Court Case Casts Doubts On Secularism in Egypt

Accused of apostasy, an Egyptian scholar faces the long arm of his country's Islamic movement.

THE world of Ebtehal Younes has fallen apart in the last month. A professor of French civilization and literature at Cairo University, she is happily married to a respected Egyptian academic named Nasr Hamid Abu Zeid, a specialist in early Islamic political thought.

But her marriage is being threatened by a bizarre court case that calls into question the vitality of secular law in Egypt at a time when Islamic militants are attacking the government.

In their detailed petition to an Egyptian civil court, a group of Islamist lawyers has argued that Dr. Abu Zeid has betrayed his faith because his writings challenge fundamentalist interpretations of Islam. The lawyers are believed to be close to the Muslim Brotherhood, a banned but tolerated Islamist political group that has been linked to more radical Muslims who want to create an Islamic state in Egypt.

"Apostasy dissolves a marriage," the lawyers wrote, arguing that according to Muslim traditions no Muslim woman should live with an apostate. They are seeking a court order demanding that Dr. Younes either separate from her husband or be considered an adultress.

The case, Abu Zeid says, is but the latest chapter in a campaign by Egypt's mainstream Islamist movement to intimidate liberal Muslims who have criticized the intellectual foundations of fundamentalism. An associate professor of Arabic at Cairo University, Abu Zeid has a long string of publications to his credit.

"It began when I would not quietly accept my failure to gain promotion [as a full professor at Cairo University], after it was blocked on nonacademic grounds," Abu Zeid explains. "That stirred up a lot of controversy as to whether Cairo University was a secular or religious institution.

"This court case is an attempt to support those who criticized my work by trying to convict me of apostasy and then destroy my marriage," he adds.

The case first opened earlier in June at a civil court in Greater Cairo and was promptly adjourned until Nov. 4 at the request of the prosecuting lawyers, who requested time to consult Egypt's leading Islamic institution, Al-Azhar University.

The institution will establish an ad hoc committee to judge whether Zeid's work is anti-Islamic. Religious scholars associated with Al-Azhar have been widely criticized for encouraging religious intolerance.

"When we first saw this accusation in the paper, I thought it was just another silly attack on my husband," Younes explains bitterly. "But when our lawyer told us that it was a serious case, all I felt was disgust. Who can imagine that Egyptian law would permit such an interference?"

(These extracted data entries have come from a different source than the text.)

Pyrimidine metabolism - Anaeromyxobacter sp. K
KEGG pathway ank00240
Organism: Anaeromyxobacter sp. K (Prokaryotes > Bacteria > Myxococcota > Anaeromyxobacter)
Only part of this genome's gene assignments is listed here.
Class: Metabolism > Nucleotide metabolism

Reactions
- (S)-Dihydroorotate <=> Orotate. (S)-Dihydroorotate + Fumarate <=> Orotate + Succinate (R01867, EC 1.3.98.1). Catalysed by dihydroorotate dehydrogenase (fumarate): AnaeK_0809.
- Orotate + 5-Phospho-alpha-D-ribose 1-diphosphate <=> Orotidine 5'-phosphate. Orotidine 5'-phosphate + Diphosphate <=> Orotate + 5-Phospho-alpha-D-ribose 1-diphosphate (R01870, EC 2.4.2.10). Catalysed by orotate phosphoribosyltransferase: AnaeK_3634.
- UDP => dUDP. dUDP + Thioredoxin disulfide + H2O <=> Thioredoxin + UDP (R02018, EC 1.17.4.1). Catalysed by ribonucleoside-diphosphate reductase alpha chain: AnaeK_1374, AnaeK_2247.
- dUTP => dUMP. dUTP + H2O <=> dUMP + Diphosphate (R02100, EC 3.6.1.23). Catalysed by dUTP diphosphatase: AnaeK_1168.
- dUMP => dTMP. 5,10-Methylenetetrahydrofolate + dUMP + NADPH + H+ <=> Tetrahydrofolate + dTMP + NADP+ (R06613, EC 2.1.1.148). Catalysed by thymidylate synthase (FAD): AnaeK_1199.
- UTP => CTP. ATP + UTP + Ammonia <=> ADP + Orthophosphate + CTP (R00571, EC 6.3.4.2). Catalysed by CTP synthase: AnaeK_4305.
- UTP => CTP. ATP + UTP + L-Glutamine + H2O <=> ADP + Orthophosphate + CTP + L-Glutamate (R00573, EC 6.3.4.2). Catalysed by CTP synthase: AnaeK_4305.
- Uracil => UMP. UMP + Diphosphate <=> Uracil + 5-Phospho-alpha-D-ribose 1-diphosphate (R00966, EC 2.4.2.9). Catalysed by pyrimidine operon attenuation protein / uracil phosphoribosyltransferase: AnaeK_2243.
- Uridine => UMP. ATP + Uridine <=> ADP + UMP (R00964, EC 2.7.1.48). Catalysed by uridine kinase: AnaeK_3780.
- Uracil <=> Pseudouridine 5'-phosphate. Uracil + D-Ribose 5-phosphate <=> Pseudouridine 5'-phosphate + H2O (R01055, EC 4.2.1.70). Catalysed by pseudouridylate synthase: AnaeK_2262.
- Uridine => UMP. UTP + Uridine <=> UDP + UMP (R00967). Catalysed by uridine kinase: AnaeK_3780.
- Uridine => UMP. GTP + Uridine <=> GDP + UMP (R00968, EC 2.7.1.48). Catalysed by uridine kinase: AnaeK_3780.
- Uridine => UMP. ITP + Uridine <=> IDP + UMP (R00970). Catalysed by uridine kinase: AnaeK_3780.
- Uridine <=> Uracil. Uridine + Orthophosphate <=> Uracil + alpha-D-Ribose 1-phosphate (R01876, EC 2.4.2.2). Catalysed by purine/pyrimidine-nucleoside phosphorylase: AnaeK_3522.
- Uridine => UMP. dGTP + Uridine <=> dGDP + UMP (R01880). Catalysed by uridine kinase: AnaeK_3780.
- Uridine => UMP. dTTP + Uridine <=> dTDP + UMP (R02097). Catalysed by uridine kinase: AnaeK_3780.
- Uridine => UMP. dCTP + Uridine <=> dCDP + UMP (R02327). Catalysed by uridine kinase: AnaeK_3780.
- Uridine => UMP. dUTP + Uridine <=> dUDP + UMP (R02332). Catalysed by uridine kinase: AnaeK_3780.
- Thymidine <=> Thymine + 2-Deoxy-D-ribose 1-phosphate. Thymidine + Orthophosphate <=> Thymine + 2-Deoxy-D-ribose 1-phosphate (R01570, EC 2.4.2.2). Catalysed by purine/pyrimidine-nucleoside phosphorylase: AnaeK_3522.
- dTTP => dTMP. dTTP + H2O <=> dTMP + Diphosphate (R11323, EC 3.6.1.9). Catalysed by nucleoside triphosphate diphosphatase: AnaeK_2816.
- UTP => UMP. UTP + H2O <=> UMP + Diphosphate (R00662, EC 3.6.1.9). Catalysed by nucleoside triphosphate diphosphatase: AnaeK_2816.
- CTP => CMP. CTP + H2O <=> CMP + Diphosphate (R00515, EC 3.6.1.9). Catalysed by nucleoside triphosphate diphosphatase: AnaeK_2816.
- Cytosine <=> Cytidine. Cytidine + Orthophosphate <=> Cytosine + alpha-D-Ribose 1-phosphate (R02296, EC 2.4.2.2). Catalysed by purine/pyrimidine-nucleoside phosphorylase: AnaeK_3522.
- Cytidine => CMP. ATP + Cytidine <=> ADP + CMP (R00513, EC 2.7.1.48). Catalysed by uridine kinase: AnaeK_3780.
- Cytidine => CMP. UTP + Cytidine <=> UDP + CMP (R00516). Catalysed by uridine kinase: AnaeK_3780.
- CMP <=> CDP. ATP + CMP <=> ADP + CDP (R00512, EC 2.7.4.25). Catalysed by CMP/dCMP kinase: AnaeK_2351.
- CDP => dCDP. dCDP + Thioredoxin disulfide + H2O <=> Thioredoxin + CDP (R02024, EC 1.17.4.1). Catalysed by ribonucleoside-diphosphate reductase alpha chain: AnaeK_1374, AnaeK_2247.
- dCMP => dUMP. dCMP + H2O <=> dUMP + Ammonia (R01663, EC 3.5.4.12). Catalysed by dCMP deaminase: AnaeK_2313.
- dCMP <=> dCDP. ATP + dCMP <=> ADP + dCDP (R01665, EC 2.7.4.25). Catalysed by CMP/dCMP kinase: AnaeK_2351.
- Deoxycytidine => Deoxyuridine. Deoxycytidine + H2O <=> Deoxyuridine + Ammonia (R02485, EC 3.5.4.5). Catalysed by cytidine deaminase: AnaeK_0654.
- Cytidine => CMP. GTP + Cytidine <=> GDP + CMP (R00517, EC 2.7.1.48). Catalysed by uridine kinase: AnaeK_3780.
- Cytidine => CMP. dATP + Cytidine <=> dADP + CMP (R01548). Catalysed by uridine kinase: AnaeK_3780.
- Cytidine => Uridine. Cytidine + H2O <=> Uridine + Ammonia (R01878, EC 3.5.4.5). Catalysed by cytidine deaminase: AnaeK_0654.
- Cytidine => CMP. dGTP + Cytidine <=> dGDP + CMP (R02091). Catalysed by uridine kinase: AnaeK_3780.
- Cytidine => CMP. dCTP + Cytidine <=> dCDP + CMP (R02371). Catalysed by uridine kinase: AnaeK_3780.
- Cytidine => CMP. dUTP + Cytidine <=> dUDP + CMP (R02372). Catalysed by uridine kinase: AnaeK_3780.
2702.108 (emmamglass/Gardnerella_Pangenome): Alanine, aspartate and glutamate metabolism
Organism: Gardnerella vaginalis
12 reactions and 17 genes.
The model file names no subsystems; reactions are grouped by the subsystem or pathway that their identifiers have in BiGG, VMH, KEGG or MetaCyc.

- L-Aspartate + Citrulline + ATP → AMP + L-Argininosuccinate + PPi + 2 H+ in the cytosol. ARGSS (EC 6.3.4.5), encoded by gva:HMPREF0424_0674.
- L-Argininosuccinate ⇌ L-Arginine + Fumarate in the cytosol. 2-(Nomega-L-arginino)succinate arginine-lyase (fumarate-forming) (EC 4.3.2.1), encoded by cbol:CGC65_22565 or gva:HMPREF0424_0675.
- H2O + L-Glutamine → NH3 + L-Glutamate in the cytosol. GLUN (EC 3.5.1.2, 3.5.1.38, 6.3.5.4), encoded by gva:HMPREF0424_0918 or haxi:HAALTHF_04080n or gva:HMPREF0424_0917.
- 2-Oxoglutarate + L-Alanine ⇌ Pyruvate + L-Glutamate in the cytosol. ALT (EC 2.6.1.2), encoded by gva:HMPREF0424_0819 or gva:HMPREF0424_1311.
- L-Glutamine + D-fructose-6-phosphate ⇌ L-Glutamate + D-Glucosamine phosphate in the cytosol. Glucosamine--Fructose-6-Phosphate Aminotransferase (Isomerizing) (EC 2.6.1.16), encoded by gva:HMPREF0424_1065.
- ATP + NH3 + L-Glutamate → ADP + Phosphate + L-Glutamine + H+ in the cytosol. Glutamate-Ammonia Ligase (EC 6.3.1.2), encoded by gva:HMPREF0424_1140 or gva:HMPREF0424_1112.
- NADP + 2 L-Glutamate ⇌ NADPH + 2-Oxoglutarate + L-Glutamine + H+ in the cytosol. GOGAT (EC 1.4.1.13), encoded by dms:E8L03_11935 or mcg:GL4_3123.
- 2-Oxoglutarate + L-Aspartate ⇌ Oxaloacetate + L-Glutamate in the cytosol. 2-oxoglutarate-glutamate aminotransferase (EC 2.6.1.1), encoded by gva:HMPREF0424_1220.
- H2O + NADP + L-Glutamate ⇌ NADPH + NH3 + 2-Oxoglutarate + H+ in the cytosol. Glutamate Dehydrogenase 2 (EC 1.4.1.3, 1.4.1.4), encoded by dms:E8L03_11935 or mcg:GL4_3123.
- H2O + ATP + L-Aspartate + L-Glutamine → PPi + AMP + L-Glutamate + 2 H+ + L-Asparagine in the cytosol. AS (EC 6.3.5.4), encoded by gva:HMPREF0424_0474.
- L-Asparagine + H2O → NH3 + L-Aspartate in the cytosol. ASNN (EC 3.5.1.1, 3.5.1.38), encoded by frc:KX01_641.
- L-Aspartate ⇌ D-Aspartate in the cytosol. Aspartate Racemase (EC 5.1.1.13), encoded by gva:HMPREF0424_0465.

Despite the shock the case has generated among Egyptians, the lawyers have a legal right to bring it before Egypt's civil courts. An archaic statute allows any concerned individual to raise a case that concerns the "rights of God." The dense legal document put forward by the lawyers argues that the protection of the purity of Egypt's Muslim society necessitates the separation of Younes and Abu Zeid.

The fact that Al-Azhar is being brought into the case disturbs observers who say that it marks another step in the Islamization of Egyptian political life. That trend began in the 1970s, when then-President Anwar Sadat decided to increase his image as a pious Muslim by declaring sharia or Islamic holy law as the foundation of Egyptian law. Using this as their legal argument, Islamists have been pushing increasingly in recent years to extend the application of sharia through every aspect of the legal code .

A LEADING Egyptian lawyer says that the fact that the case was not rejected out of hand by the presiding judge reflects the changing political climate in Egypt and the pervasive influence of fundamentalism in state institutions. He says the case has worrying consequences for Egypt's future as a secular state where individuals have the freedom of speech and expression.

"For some years Egyptian judges have been working in Saudi Arabia on secondment [unpaid leave] in return for large salaries and this has had an influence on their attitudes," complains the lawyer, who requested to remain anonymous. "The Saudi system is strictly according to the sharia."

For his part, Zeid is infuriated by the attempt to label him an apostate. "I consider myself a better Muslim than any of them," he says. "I am trying to protect Islam from political manipulation. Let us understand Islam as a historical and social phenomenon. This doesn't mean that we ignore its sacred source, but we must remember that it has been revealed in the interests of humanity."

Meanwhile, his wife must come to terms with a case that is likely to drag on for years. Should the court rule against their marriage, she could be faced with the choice of leaving her husband or being condemned as an adultress. According to sharia, the punishment for adultery is death by stoning.

Abu Zeid has already received threatening anonymous letters that underline that the immediate risk in this situation is not that the courts will move against the couple but that the legal action by moderate Islamists will inspire their militant cousins to take the law into their own hands.

Last June, Farag Fouda, like Abu Zeid an Egyptian academic with the habit of arguing publicly against the Islamists, was gunned down in front of his office. His killers are now on trial in Cairo. Key to their defense is that an ad hoc committee of Al-Azhar had declared Fouda's writings as anti-Islam.

For Abu Zeid, the parallels are discomforting.